Customer Centricity, zu Deutsch Kundenorientierung oder Kundenzentrierung, ist in aller Munde und gilt als zwingendes Erfolgsrezept für Unternehmen. Es wird jedoch weitaus mehr gefordert als nur ein guter Kundenservice.

Unternehmen sollten sich die Brille ihrer Kunden aufsetzen und ganzheitlich analysieren welchen Kundennutzen bzw. welche Erfahrungswerte sie über die gesamte Customer Journey hinweg erzeugen bzw. für welche Kunden sie eigentlich den größten Kundennutzen stiften.

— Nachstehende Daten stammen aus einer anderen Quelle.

- Starch <=> Maltose + Dextrin. Starch <=> Dextrin + Maltose (R02112, EC 3.2.1.1). Catalysed by alpha-amylase: MLASG1_0240.
- Maltodextrin <=> Maltose. Maltodextrin + H2O <=> Maltose (R11262, EC 3.2.1.1). Catalysed by alpha-amylase: MLASG1_0240.
- Succinate <=> Succinyl-CoA. ATP + Succinate + CoA <=> ADP + Orthophosphate + Succinyl-CoA (R00405, EC 6.2.1.5). Catalysed by succinyl-CoA synthetase alpha subunit: sucD (MLASG1_0488); succinyl-CoA synthetase beta subunit: sucC (MLASG1_0061).
- Succinate <=> Fumarate. Fumarate + Coenzyme M + Coenzyme B <=> Succinate + Coenzyme M 7-mercaptoheptanoylthreonine-phosphate heterodisulfide (R10660, EC 1.3.4.1). Catalysed by fumarate reductase (CoM/CoB) subunit A: MLASG1_0610; fumarate reductase (CoM/CoB) subunit B: MLASG1_0788.
- Aminofructose 6-phosphate <=> Iminoerythrose 4-phosphate. Aminofructose 6-phosphate + D-Ribose 5-phosphate <=> Iminoerythrose 4-phosphate + Sedoheptulose 7-phosphate (R06590, EC 2.2.1.1). Catalysed by transketolase: MLASG1_0765, MLASG1_0767.
- AMP <=> ADP. ATP + AMP <=> 2 ADP (R00127, EC 2.7.4.3). Catalysed by adenylate kinase: adkA (MLASG1_1458); adenylate kinase: MLASG1_1228.
- IMP <=> 1-(5'-Phosphoribosyl)-5-formamido-4-imidazolecarboxamide. IMP + H2O <=> 1-(5'-Phosphoribosyl)-5-formamido-4-imidazolecarboxamide (R01127, EC 3.5.4.10). Catalysed by IMP cyclohydrolase: purO (MLASG1_0103).
- IMP <=> Xanthosine 5'-phosphate. IMP + NAD+ + H2O <=> Xanthosine 5'-phosphate + NADH + H+ (R01130, EC 1.1.1.205). Catalysed by IMP dehydrogenase: guaB (MLASG1_0965).
- Xanthosine 5'-phosphate <=> Xanthosine. Xanthosine 5'-phosphate + H2O <=> Xanthosine + Orthophosphate (R02719, EC 3.1.3.5). Catalysed by 5'/3'-nucleotidase: surE (MLASG1_0278).
- L-Asparagine <=> L-Aspartate. ATP + L-Aspartate + L-Glutamine + H2O <=> AMP + Diphosphate + L-Asparagine + L-Glutamate (R00578, EC 6.3.5.4). Catalysed by asparagine synthase (glutamine-hydrolysing): MLASG1_0870, MLASG1_1088.
- N-Acetylornithine <=> L-Ornithine. N-Acetylornithine + H2O <=> Acetate + L-Ornithine (R00669, EC 3.5.1.16). Catalysed by acetylornithine deacetylase: MLASG1_0681.
- 5-Phosphoribosylamine <=> 5-Phospho-alpha-D-ribose 1-diphosphate. 5-Phosphoribosylamine + Diphosphate + L-Glutamate <=> L-Glutamine + 5-Phospho-alpha-D-ribose 1-diphosphate + H2O (R01072, EC 2.4.2.14). Catalysed by amidophosphoribosyltransferase: purF (MLASG1_1547).
- L-Leucine <=> 4-Methyl-2-oxopentanoate. L-Leucine + 2-Oxoglutarate <=> 4-Methyl-2-oxopentanoate + L-Glutamate (R01090, EC 2.6.1.42). Catalysed by branched-chain amino acid aminotransferase: ilvE.
- beta-D-Glucose <=> beta-D-Glucose 6-phosphate. beta-D-Glucose + ADP <=> beta-D-Glucose 6-phosphate + AMP (R09086, EC 2.7.1.147). Catalysed by ADP-dependent phosphofructokinase/glucokinase: pfkC.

Was bedeutet Customer Centricity?

Customer Centricity ist ein Vertriebs- und Marketingkonzept, das den Kunden und nicht das Produkt in den Mittelpunkt des Interes­ses stellt. Durch Customer Centricity wird die Wertschöpfungskette so definiert, dass sie beim Kunden anfängt. Die Erwartungen, Be­dürfnisse und Wünsche des Kunden bilden damit den Ausgangs­punkt für Marketingmaßnahmen. Customer Centricity ist weitaus mehr als ein Service oder Vertriebskanal. Sie ist Unternehmenskul­tur, Strategie und Philosophie in Einern (vgl. Ryte Wiki).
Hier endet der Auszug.